Even though it be admitted that there are various penal laws in the Philippine Islands which
corporation as such may violate, still the courts are not authorized to go to the extent of creating
special procedure and special processes for the purpose of carrying out those penal statutes,
when the legislature itself has neglected to do so.

To bring a corporation into court criminally requires many additions to the present criminal
procedure.

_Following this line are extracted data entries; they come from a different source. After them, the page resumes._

Pathway: Quorum sensing - Vibrio spartinae
KEGG pathway vsr02024
Organism: Vibrio spartinae (Prokaryotes > Bacteria > other Gammaproteobacteria > Vibrio)
Class: Cellular Processes > Cellular community - prokaryotes

Interactions and regulation (reference wiring, genes placed by orthology)
luxS is linked to the complex of luxQ_2 + luxP via AI-2.
The complex of luxQ_2 + luxP activates luxU/Vspart_02146 [luxU] by phosphorylation.
luxU/Vspart_02146 [luxU] activates luxO_1 by phosphorylation.
luxM is linked to luxN_1/luxN_2 via N-(3-Hydroxybutanoyl)-L-homoserine lactone.
luxN_1/luxN_2 activates luxU/Vspart_02146 [luxU] by phosphorylation.
cqsA is linked to cqsS via CAI-1.
cqsS activates luxU/Vspart_02146 [luxU] by phosphorylation.
Vspart_00288 [aphA] represses expression of luxR.
qseC_2 activates qseB by phosphorylation.
luxS is linked to R-THMF (relation type not given).
esaR induces expression of esaR, bls group (bls, echA8, Vspart_02937 [cpmC], Vspart_02938 [cpmD], Vspart_02939 [cpmE]) and pel.
esaR represses expression of esaR.
crp induces expression of zur.

Genes
luxS (Vspart_02676): S-ribosylhomocysteine lyase [K07173; EC 4.4.1.21]
luxP (Vspart_03874): Autoinducer 2-binding periplasmic protein LuxP precursor [K10910]
luxQ_2 (Vspart_03875): Autoinducer 2 sensor kinase/phosphatase LuxQ [K10909; EC 2.7.13.3, 3.1.3.-]
luxM (Vspart_01278): Acyl-homoserine-lactone synthase LuxM [K13062; EC 2.3.1.184]
luxN_1 (Vspart_01276): Autoinducer 1 sensor kinase/phosphatase LuxN [K15850; EC 2.7.13.3, 3.1.3.-]
luxN_2 (Vspart_01277): Autoinducer 1 sensor kinase/phosphatase LuxN [K15850; EC 2.7.13.3, 3.1.3.-]
cqsA (Vspart_03802): CAI-1 autoinducer synthase [K10915; EC 2.3.-.-]
cqsS (Vspart_03803): CAI-1 autoinducer sensor kinase/phosphatase CqsS [K10916; EC 2.7.13.3, 3.1.3.-]
luxU (Vspart_01042): Phosphorelay protein LuxU [K10911]
Vspart_02146: Hpt domain protein [K10911]
luxO_1 (Vspart_01041): Regulatory protein LuxO [K10912]
hfq (Vspart_03074): Host factor-I protein [K03666]
luxR (Vspart_00562): HTH-type transcriptional regulator LuxR [K10913]
Vspart_00288: transcriptional regulator, Acidobacterial, PadR-family [K10917]
trpE (Vspart_01510): Anthranilate synthase component 1 [K01657; EC 4.1.3.27]
trpG_2 (Vspart_01509): Anthranilate synthase component II [K01658; EC 4.1.3.27]
lasA (Vspart_02544): Protease LasA precursor [K08642; EC 3.4.24.-]
aroF (Vspart_00689): Phospho-2-dehydro-3-deoxyheptonate aldolase, Tyr-sensitive [K01626; EC 2.5.1.54]
aroG_1 (Vspart_01653): Phospho-2-dehydro-3-deoxyheptonate aldolase, Phe-sensitive [K01626; EC 2.5.1.54]
aroG_2 (Vspart_04492): Phospho-2-dehydro-3-deoxyheptonate aldolase, Phe-sensitive [K01626; EC 2.5.1.54]
qseC_2 (Vspart_04419): Sensor protein QseC [K07645; EC 2.7.13.3]
qseB (Vspart_04420): Transcriptional regulatory protein QseB [K07666]
Vspart_03526: conjugal transfer protein TrbJ [K20266]
Vspart_03528: conjugal transfer protein TrbL [K07344]
phnS (Vspart_01461): Putative 2-aminoethylphosphonate-binding periplasmic protein precursor [K02055]
Vspart_01923: 2-aminoethylphosphonate ABC transporter substrate-binding protein [K02055]
phnV (Vspart_01459): Putative 2-aminoethylphosphonate transport system permease protein PhnV [K02053]
modB (Vspart_01460): Molybdenum transport system permease protein ModB [K02053]
cysW_3 (Vspart_01926): Sulfate transport system permease protein CysW [K02053]
cysW_2 (Vspart_01925): Sulfate transport system permease protein CysW [K02054]
potA_1 (Vspart_01458): Spermidine/putrescine import ATP-binding protein PotA [K02052]
potA_3 (Vspart_01927): Spermidine/putrescine import ATP-binding protein PotA [K02052]
esaR (Vspart_03637): Transcriptional activator protein EsaR [K19734]
bls (Vspart_02935): Carboxyethyl-arginine beta-lactam-synthase [K18316; EC 6.3.3.6]
echA8 (Vspart_02936): putative enoyl-CoA hydratase echA8 [K18317; EC 2.3.1.226]
Vspart_02937: Taurine catabolism dioxygenase TauD, TfdA family [K18315; EC 1.14.20.3]
Vspart_02938: bifunctional proline dehydrogenase/pyrroline-5-carboxylate dehydrogenase [K18318; EC 1.5.-.-]
Vspart_02939: Ferredoxin [K18319]
pel (Vspart_02202): Pectate trisaccharide-lyase precursor [K01728; EC 4.2.2.2]
fadD (Vspart_01229): Long-chain-fatty-acid--CoA ligase [K01897; EC 6.2.1.3]
Vspart_02576: Long-chain-fatty-acid--CoA ligase FadD15 [K01897; EC 6.2.1.3]
crp (Vspart_00332): cAMP regulatory protein [K10914]
zur (Vspart_03045): Zinc uptake regulation protein [K09823]
manA_1 (Vspart_00311): Mannan endo-1,4-beta-mannosidase precursor [K01218; EC 3.2.1.78]
ribA (Vspart_01613): GTP cyclohydrolase-2 [K01497; EC 3.5.4.25]
ribD (Vspart_02529): Riboflavin biosynthesis protein RibD [K11752; EC 3.5.4.26, 1.1.1.193]
Vspart_04302: hypothetical protein [K09936]
Vspart_04303: hypothetical protein [K09936]
oprM_1 (Vspart_00224): Outer membrane protein OprM precursor [K18139]
oprM_2 (Vspart_00792): Outer membrane protein OprM precursor [K18139]
oprM_3 (Vspart_02149): Outer membrane protein OprM precursor [K18139]
arpC (Vspart_03940): Antibiotic efflux pump outer membrane protein ArpC precursor [K18139]
oppA (Vspart_02305): Periplasmic oligopeptide-binding protein precursor [K15580]
oppB (Vspart_02306): Oligopeptide transport system permease protein OppB [K15581]
oppC_1 (Vspart_02307): Oligopeptide transport system permease protein OppC [K15582]
oppD_2 (Vspart_02308): Stage 0 sporulation protein KD [K15583]
oppF_1 (Vspart_02309): Stage 0 sporulation protein KE [K10823]
dppA_1 (Vspart_00084): Dipeptide-binding protein [K02035]
hbpA_1 (Vspart_01123): Hemin-binding lipoprotein [K02035]
nikA (Vspart_01138): Nickel-binding periplasmic protein precursor [K02035]
ddpA (Vspart_01306): putative D,D-dipeptide-binding periplasmic protein DdpA precursor [K02035]
gsiB (Vspart_04144): Glutathione-binding protein GsiB precursor [K02035]
hbpA_2 (Vspart_04273): Hemin-binding lipoprotein [K02035]
dppB_1 (Vspart_00085): Dipeptide transport system permease protein DppB [K02033]
gsiC_1 (Vspart_01124): Glutathione transport system permease protein GsiC [K02033]
nikB (Vspart_01139): Nickel transport system permease protein NikB [K02033]
dppB_2 (Vspart_01301): Dipeptide transport system permease protein DppB [K02033]
gsiC_2 (Vspart_04274): Glutathione transport system permease protein GsiC [K02033]
dppC (Vspart_00086): Dipeptide transport system permease protein DppC [K02034]
gsiD (Vspart_01125): Glutathione transport system permease protein GsiD [K02034]
ddpC_1 (Vspart_01140): putative D,D-dipeptide transport system permease protein DdpC [K02034]
ddpC_2 (Vspart_01302): putative D,D-dipeptide transport system permease protein DdpC [K02034]
oppC_2 (Vspart_04275): Stage 0 sporulation protein KC [K02034]
gsiA_1 (Vspart_00083): Glutathione import ATP-binding protein GsiA [K02031, K02032]
oppD_1 (Vspart_01126): Stage 0 sporulation protein KD [K02031]
gsiA_2 (Vspart_01141): Glutathione import ATP-binding protein GsiA [K02031, K02032]
gsiA_3 (Vspart_01303): Glutathione import ATP-binding protein GsiA [K02031, K02032]
oppD_3 (Vspart_04276): Stage 0 sporulation protein KD [K02031]
ddpF (Vspart_01127): putative D,D-dipeptide transport ATP-binding protein DdpF [K02032]
oppF_2 (Vspart_04277): Stage 0 sporulation protein KE [K02032]
yidC (Vspart_03448): Oxa1Ec [K03217]
mpr (Vspart_01428): Extracellular metalloprotease precursor [K01318; EC 3.4.21.19]
secE (Vspart_03106): Preprotein translocase subunit SecE [K03073]
secG (Vspart_00611): Preprotein translocase band 1 subunit [K03075]
Vspart_00368: preprotein translocase subunit SecY [K03076]
Vspart_00740: preprotein translocase subunit YajC [K03210]
Vspart_02620: preprotein translocase subunit SecA [K03070; EC 7.4.2.8]
ftsY (Vspart_03248): Signal recognition particle receptor FtsY [K03110]
secB (Vspart_00285): Protein-export protein SecB [K03071]
ffh (Vspart_02673): p48 [K03106; EC 3.6.5.4]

While it may be said to be the duty of courts to see to it that criminals are punished,
it is no less their duty to follow prescribed forms of procedure and to go out upon unauthorized
ways or actin an unauthorized manner.
There are many cases cited by counsel for the defendant which show that corporations have
been proceeded against criminally by indictment and otherwise and have been punished as
malefactors by the courts. Of this, of course, there can be no doubt; but it is clear that, in those
cases, the statute, by express words or by necessary intendment, included corporations within
the persons who could offend against the criminal laws; and the legislature, at the same time
established a procedure applicable to corporations.
It is adjudged that the Court of First Instance of the city of Manila be and it is enjoined and
prohibited from proceeding further in the criminal case so far as said proceedings relate to the
said West Coast Life InsuranceCompany, a corporation, the plaintiff in the case.